YOUR INSTRUCTIONS
Which lines should be repeated? Exactly the one containing "(7) 3-Ketopimeloyl-[acp] methyl" and every line after it through the end of the entries below.

INPUT RECORDS
## Lysine biosynthesis, succinyl-DAP pathway, aspartate => lysine (module M00016, complete in this genome)
(1) L-Aspartate <=> 4-Phospho-L-aspartate. ATP + L-Aspartate <=> ADP + 4-Phospho-L-aspartate (R00480, EC 2.7.2.4). Catalysed by aspartate kinase: A911_02840.
(2) 4-Phospho-L-aspartate <=> L-Aspartate 4-semialdehyde. L-Aspartate 4-semialdehyde + Orthophosphate + NADP+ <=> 4-Phospho-L-aspartate + NADPH + H+ (R02291, EC 1.2.1.11). Catalysed by aspartate-semialdehyde dehydrogenase: A911_04940.
(3) L-Aspartate 4-semialdehyde <=> (2S,4S)-4-Hydroxy-2,3,4,5-tetrahydrodipicolinate. L-Aspartate 4-semialdehyde + Pyruvate <=> (2S,4S)-4-Hydroxy-2,3,4,5-tetrahydrodipicolinate + H2O (R10147, EC 4.3.3.7). Catalysed by 4-hydroxy-tetrahydrodipicolinate synthase: A911_03910.
(4) (2S,4S)-4-Hydroxy-2,3,4,5-tetrahydrodipicolinate <=> 2,3,4,5-Tetrahydrodipicolinate. 2,3,4,5-Tetrahydrodipicolinate + NAD+ + H2O <=> (2S,4S)-4-Hydroxy-2,3,4,5-tetrahydrodipicolinate + NADH + H+ (R04198, EC 1.17.1.8). Catalysed by 4-hydroxy-tetrahydrodipicolinate reductase: A911_00955. Alternatively: 2,3,4,5-Tetrahydrodipicolinate + NADP+ + H2O <=> (2S,4S)-4-Hydroxy-2,3,4,5-tetrahydrodipicolinate + NADPH + H+ (R04199, EC 1.17.1.8). Catalysed by 4-hydroxy-tetrahydrodipicolinate reductase: A911_00955.
(5) 2,3,4,5-Tetrahydrodipicolinate <=> N-Succinyl-2-L-amino-6-oxoheptanedioate. Succinyl-CoA + 2,3,4,5-Tetrahydrodipicolinate + H2O <=> CoA + N-Succinyl-2-L-amino-6-oxoheptanedioate (R04365, EC 2.3.1.117). Catalysed by 2,3,4,5-tetrahydropyridine-2,6-dicarboxylate N-succinyltransferase: A911_07725.
(6) N-Succinyl-2-L-amino-6-oxoheptanedioate <=> N-Succinyl-LL-2,6-diaminoheptanedioate. N-Succinyl-LL-2,6-diaminoheptanedioate + 2-Oxoglutarate <=> N-Succinyl-2-L-amino-6-oxoheptanedioate + L-Glutamate (R04475, EC 2.6.1.17). Catalysed by acetylornithine/N-succinyldiaminopimelate aminotransferase: A911_01095.
(7) N-Succinyl-LL-2,6-diaminoheptanedioate <=> LL-2,6-Diaminoheptanedioate. N-Succinyl-LL-2,6-diaminoheptanedioate + H2O <=> Succinate + LL-2,6-Diaminoheptanedioate (R02734, EC 3.5.1.18). Catalysed by succinyl-diaminopimelate desuccinylase: A911_05070.
(8) LL-2,6-Diaminoheptanedioate <=> meso-2,6-Diaminoheptanedioate (R02735, EC 5.1.1.7). Catalysed by diaminopimelate epimerase: dapF (A911_07370).
(9) meso-2,6-Diaminoheptanedioate <=> L-Lysine. meso-2,6-Diaminoheptanedioate <=> L-Lysine + CO2 (R00451, EC 4.1.1.20). Catalysed by diaminopimelate decarboxylase: A911_01515.

## Heme biosynthesis, plants and bacteria, glutamate => heme (module M00121, complete in this genome)
(1) L-Glutamate <=> L-Glutamyl-tRNA(Glu). tRNA(Glu) + L-Glutamate + ATP <=> L-Glutamyl-tRNA(Glu) + Diphosphate + AMP (R05578, EC 6.1.1.17). Catalysed by glutamyl-tRNA synthetase: A911_04100, gltX (A911_06255).
(2) L-Glutamyl-tRNA(Glu) <=> (S)-4-Amino-5-oxopentanoate. L-Glutamyl-tRNA(Glu) + NADPH + H+ <=> (S)-4-Amino-5-oxopentanoate + tRNA(Glu) + NADP+ (R04109, EC 1.2.1.70). Catalysed by glutamyl-tRNA reductase: hemA (A911_02640).
(3) (S)-4-Amino-5-oxopentanoate <=> 5-Aminolevulinate. 5-Aminolevulinate <=> (S)-4-Amino-5-oxopentanoate (R02272, EC 5.4.3.8). Catalysed by glutamate-1-semialdehyde 2,1-aminomutase: A911_04140.
(4) 5-Aminolevulinate <=> Porphobilinogen. 2 5-Aminolevulinate <=> Porphobilinogen + 2 H2O (R00036, EC 4.2.1.24). Catalysed by porphobilinogen synthase: A911_04800.
(5) Porphobilinogen <=> Hydroxymethylbilane. 4 Porphobilinogen + H2O <=> Hydroxymethylbilane + 4 Ammonia (R00084, EC 2.5.1.61). Catalysed by hydroxymethylbilane synthase: hemC (A911_02655).
(6) Hydroxymethylbilane <=> Uroporphyrinogen III. Hydroxymethylbilane <=> Uroporphyrinogen III + H2O (R03165, EC 4.2.1.75). Catalysed by uroporphyrinogen-III synthase: hemD (A911_05225).
(7) Uroporphyrinogen III <=> Coproporphyrinogen III. Uroporphyrinogen III <=> Coproporphyrinogen III + 4 CO2 (R03197, EC 4.1.1.37). Catalysed by uroporphyrinogen decarboxylase: hemE (A911_06035).
(8) Coproporphyrinogen III <=> Protoporphyrinogen IX. Coproporphyrinogen III + 2 S-Adenosyl-L-methionine <=> Protoporphyrinogen IX + 2 CO2 + 2 L-Methionine + 2 5'-Deoxyadenosine (R06895, EC 1.3.98.3). Catalysed by oxygen-independent coproporphyrinogen III oxidase: A911_04785.
(9) Protoporphyrinogen IX <=> Protoporphyrin. Protoporphyrinogen IX + 3 Acceptor <=> Protoporphyrin + 3 Reduced acceptor (R12605, EC 1.3.99.-). Catalysed by protoporphyrinogen IX oxidase: A911_01755.
(10) Protoporphyrin <=> Heme. Protoporphyrin + Fe2+ <=> Heme + 2 H+ (R00310, EC 4.98.1.1). Catalysed by protoporphyrin/coproporphyrin ferrochelatase: hemH (A911_02455).

## Pimeloyl-ACP biosynthesis, BioC-BioH pathway, malonyl-ACP => pimeloyl-ACP (module M00572, complete in this genome)
(1) Malonyl-[acyl-carrier protein] <=> Malonyl-[acp] methyl ester. S-Adenosyl-L-methionine + Malonyl-[acyl-carrier protein] <=> S-Adenosyl-L-homocysteine + Malonyl-[acp] methyl ester (R09543, EC 2.1.1.197). Catalysed by malonyl-CoA O-methyltransferase: A911_01465.
(2) Malonyl-[acp] methyl ester <=> 3-Ketoglutaryl-[acp] methyl ester. Malonyl-[acp] methyl ester + Malonyl-[acyl-carrier protein] <=> 3-Ketoglutaryl-[acp] methyl ester + CO2 + Acyl-carrier protein (R10115, EC 2.3.1.179). Catalysed by 3-oxoacyl-[acyl-carrier-protein] synthase II: A911_02155.
(3) 3-Ketoglutaryl-[acp] methyl ester <=> 3-Hydroxyglutaryl-[acp] methyl ester. 3-Ketoglutaryl-[acp] methyl ester + NADPH + H+ <=> 3-Hydroxyglutaryl-[acp] methyl ester + NADP+ (R10116, EC 1.1.1.100). Catalysed by 3-oxoacyl-[acyl-carrier protein] reductase: fabG.
(4) 3-Hydroxyglutaryl-[acp] methyl ester <=> Enoylglutaryl-[acp] methyl ester. 3-Hydroxyglutaryl-[acp] methyl ester <=> Enoylglutaryl-[acp] methyl ester + H2O (R10117, EC 4.2.1.59). Catalysed by 3-hydroxyacyl-[acyl-carrier-protein] dehydratase: fabZ.
(5) Enoylglutaryl-[acp] methyl ester <=> Glutaryl-[acp] methyl ester. Enoylglutaryl-[acp] methyl ester + NADPH + H+ <=> Glutaryl-[acp] methyl ester + NADP+ (R10118, EC 1.3.1.10). Catalysed by enoyl-[acyl-carrier protein] reductase I: A911_06810.
(6) Glutaryl-[acp] methyl ester <=> 3-Ketopimeloyl-[acp] methyl ester. Glutaryl-[acp] methyl ester + Malonyl-[acyl-carrier protein] <=> 3-Ketopimeloyl-[acp] methyl ester + CO2 + Acyl-carrier protein (R10119, EC 2.3.1.179). Catalysed by 3-oxoacyl-[acyl-carrier-protein] synthase II: A911_02155.
(7) 3-Ketopimeloyl-[acp] methyl ester <=> 3-Hydroxypimeloyl-[acp] methyl ester. 3-Ketopimeloyl-[acp] methyl ester + NADPH + H+ <=> 3-Hydroxypimeloyl-[acp] methyl ester + NADP+ (R10120, EC 1.1.1.100). Catalysed by 3-oxoacyl-[acyl-carrier protein] reductase: fabG.
(8) 3-Hydroxypimeloyl-[acp] methyl ester <=> Enoylpimeloyl-[acp] methyl ester. 3-Hydroxypimeloyl-[acp] methyl ester <=> Enoylpimeloyl-[acp] methyl ester + H2O (R10121, EC 4.2.1.59). Catalysed by 3-hydroxyacyl-[acyl-carrier-protein] dehydratase: fabZ.
(9) Enoylpimeloyl-[acp] methyl ester <=> Pimeloyl-[acyl-carrier protein] methyl ester. Enoylpimeloyl-[acp] methyl ester + NADPH + H+ <=> Pimeloyl-[acyl-carrier protein] methyl ester + NADP+ (R10122, EC 1.3.1.10). Catalysed by enoyl-[acyl-carrier protein] reductase I: A911_06810.
(10) Pimeloyl-[acyl-carrier protein] methyl ester <=> Pimeloyl-[acyl-carrier protein]. Pimeloyl-[acyl-carrier protein] methyl ester + H2O <=> Pimeloyl-[acyl-carrier protein] + Methanol (R09725, EC 3.1.1.85). Catalysed by pimeloyl-[acyl-carrier protein] methyl ester esterase: A911_01470.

WRITTEN REPLY
(7) 3-Ketopimeloyl-[acp] methyl ester <=> 3-Hydroxypimeloyl-[acp] methyl ester. 3-Ketopimeloyl-[acp] methyl ester + NADPH + H+ <=> 3-Hydroxypimeloyl-[acp] methyl ester + NADP+ (R10120, EC 1.1.1.100). Catalysed by 3-oxoacyl-[acyl-carrier protein] reductase: fabG.
(8) 3-Hydroxypimeloyl-[acp] methyl ester <=> Enoylpimeloyl-[acp] methyl ester. 3-Hydroxypimeloyl-[acp] methyl ester <=> Enoylpimeloyl-[acp] methyl ester + H2O (R10121, EC 4.2.1.59). Catalysed by 3-hydroxyacyl-[acyl-carrier-protein] dehydratase: fabZ.
(9) Enoylpimeloyl-[acp] methyl ester <=> Pimeloyl-[acyl-carrier protein] methyl ester. Enoylpimeloyl-[acp] methyl ester + NADPH + H+ <=> Pimeloyl-[acyl-carrier protein] methyl ester + NADP+ (R10122, EC 1.3.1.10). Catalysed by enoyl-[acyl-carrier protein] reductase I: A911_06810.
(10) Pimeloyl-[acyl-carrier protein] methyl ester <=> Pimeloyl-[acyl-carrier protein]. Pimeloyl-[acyl-carrier protein] methyl ester + H2O <=> Pimeloyl-[acyl-carrier protein] + Methanol (R09725, EC 3.1.1.85). Catalysed by pimeloyl-[acyl-carrier protein] methyl ester esterase: A911_01470.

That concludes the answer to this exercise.